Purpose of review This review highlights the recent developments in immune-mediated movement disorders and how they reflect on clinical practice and our understanding of the underlying pathophysiological mechanisms. Recent findings The antibody spectrum associated with stiff person syndrome and related disorders (SPSD) has broadened and, apart from the classic glutamic acid decarboxylase (GAD)- and amphiphysin-antibodies, includes now also antibodies against dipeptidyl-peptidase-like protein-6 (DPPX), gamma-aminobutyric acid type A receptor (GABAAR), glycine receptor (GlyR) and glycine transporter 2 (GlyT2).
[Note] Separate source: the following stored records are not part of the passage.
84. fatty-acid--CoA ligase (ISO14), EC 6.2.1.3
   ATP + CoA + Fatty acid (Iso-C14:0) <=> AMP + fa1coa,Iso-C14:0 CoA Isotetradecanoyl-CoA + Diphosphate  (cytoplasm)
   Genes: HMPREF0381_RS13100

85. fatty-acid--CoA ligase (ISO15), EC 6.2.1.3
   ATP + CoA + Fatty acid (Iso-C15:0) <=> AMP + fa3coa,Iso-C15:0 CoA Isopentadecanoyl-CoA + Diphosphate  (cytoplasm)
   Genes: HMPREF0381_RS13100

86. fatty-acid--CoA ligase (ISO16), EC 6.2.1.3
   ATP + CoA + Fatty acid (iso-C16:0) <=> AMP + fa6coa,Iso-C16:0 CoA Isohexadecanoyl-CoA + Diphosphate  (cytoplasm)
   Genes: HMPREF0381_RS13100

87. fatty-acid--CoA ligase (ISO17), EC 6.2.1.3
   ATP + CoA + Fatty acid (Iso-C17:0) <=> AMP + fa11coa, Iso-C17:0 CoA Isoheptadecanoyl-CoA + Diphosphate  (cytoplasm)
   Genes: HMPREF0381_RS13100

88. 3-hydroxyacyl-CoA dehydrogenase (acetoacetyl-CoA), EC 1.1.1.35
   Acetoacetyl-CoA + H+ + NADH <=> (S)-3-hydroxybutanoyl-CoA(4-) + NAD+  (cytoplasm)
   Genes: (HMPREF0381_RS05650 or HMPREF0381_RS03355) and unknown gene

89. 3-hydroxyacyl-CoA dehydrogenase (3-oxohexanoyl-CoA), EC 1.1.1.35
   3-Oxohexanoyl-CoA + H+ + NADH <=> (S)-3-Hydroxyhexanoyl-CoA + NAD+  (cytoplasm)
   Genes: (HMPREF0381_RS03355 or HMPREF0381_RS05650) and unknown gene

90. 3-hydroxyacyl-CoA dehydrogenase (3-oxooctanoyl-CoA), EC 1.1.1.35
   3-Oxooctanoyl-CoA + H+ + NADH <=> (S)-3-Hydroxyoctanoyl-CoA + NAD+  (cytoplasm)
   Genes: (HMPREF0381_RS05650 or HMPREF0381_RS03355) and unknown gene

91. 3-hydroxyacyl-CoA dehydrogenase (3-oxodecanoyl-CoA), EC 1.1.1.35
   3-Oxodecanoyl-CoA + H+ + NADH <=> (S)-3-Hydroxydecanoyl-CoA + NAD+  (cytoplasm)
   Genes: (HMPREF0381_RS05650 or HMPREF0381_RS03355) and unknown gene

92. 3-hydroxyacyl-CoA dehydrogenase (3-oxododecanoyl-CoA), EC 1.1.1.35
   3-Oxododecanoyl-CoA + H+ + NADH <=> (S)-3-Hydroxydodecanoyl-CoA + NAD+  (cytoplasm)
   Genes: (HMPREF0381_RS03355 or HMPREF0381_RS05650) and unknown gene

93. 3-hydroxyacyl-CoA dehydrogenase (3-oxotetradecanoyl-CoA), EC 1.1.1.35
   3-Oxotetradecanoyl-CoA + H+ + NADH <=> (S)-3-Hydroxytetradecanoyl-CoA + NAD+  (cytoplasm)
   Genes: (HMPREF0381_RS03355 or HMPREF0381_RS05650) and unknown gene

94. 3-hydroxyacyl-CoA dehydrogenase (3-oxohexadecanoyl-CoA), EC 1.1.1.35
   3-oxopalmitoyl-CoA(4-) + H+ + NADH <=> (S)-3-Hydroxyhexadecanoyl-CoA + NAD+  (cytoplasm)
   Genes: (HMPREF0381_RS05650 or HMPREF0381_RS03355) and unknown gene

95. 3-hydroxyacyl-CoA dehydrogenase (2-Methylacetoacetyl-CoA), EC 1.1.1.35
   (2S,3S)-3-hydroxy-2-methylbutanoyl-CoA(4-) + NAD+ <=> 2-methylacetoacetyl-CoA(4-) + H+ + NADH  (cytoplasm)
   Genes: unknown gene and (HMPREF0381_RS03355 or HMPREF0381_RS05650)

96. 3-hydroxyadipyl-CoA dehydrogenase (NADH), EC 1.1.1.35
   (3S)-3-Hydroxyadipyl-CoA + NAD+ => H+ + NADH + 3-Oxoadipyl-CoA  (cytoplasm)
   Genes: unknown gene and (HMPREF0381_RS05650 or HMPREF0381_RS03355)

97. beta-ketoacyl-ACP synthase, EC 2.3.1.41
   Acetyl-ACP + H+ + Malonyl-[acyl-carrier protein] => acyl carrier protein + Acetoacetyl-ACP + CO2  (cytoplasm)
   Genes: HMPREF0381_RS03470 and HMPREF0381_RS03445

98. 3-oxoacyl-[acyl-carrier-protein] reductase (n-C4:0), EC 1.1.1.100
   Acetoacetyl-ACP + H+ + NADPH <=> (3R)-3-Hydroxyacyl-[acyl-carrier protein] + NADP+  (cytoplasm)
   Genes: HMPREF0381_RS03465 or HMPREF0381_RS08755

Genes: HMPREF0381_RS03465, HMPREF0381_RS08755, HMPREF0381_RS03445, HMPREF0381_RS03470, HMPREF0381_RS11305, HMPREF0381_RS03350, HMPREF0381_RS11290, HMPREF0381_RS13100, HMPREF0381_RS05650, HMPREF0381_RS03355

Subsystem: Fatty acid synthesis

The field of movement disorders with neuronal antibodies keeps expanding with the discovery for example of antibodies against leucine rich glioma inactivated protein 1 (LGI1) and contactin associated protein 2 (Caspr2) in chorea, or antibodies targeting ARHGAP26- or Na+/K+ ATPase alpha 3 subunit (ATP1A3) in cerebellar ataxia. Moreover, neuronal antibodies may partly account for movement disorders attributed for example to Sydenham's chorea, coeliac disease, or steroid responsive encephalopathy with thyroid antibodies. Lastly, there is an interface of immunology, genetics and neurodegeneration, e.g. in Aicardi-Goutières syndrome or the tauopathy with IgLON5-antibodies. Summary Clinicians should be aware of new antibodies such as dipeptidyl-peptidase-like protein-6, gamma-aminobutyric acid type A receptor and glycine transporter 2 in stiff person syndrome and related disorders, as well as of the expanding spectrum of immune-mediated movement disorders.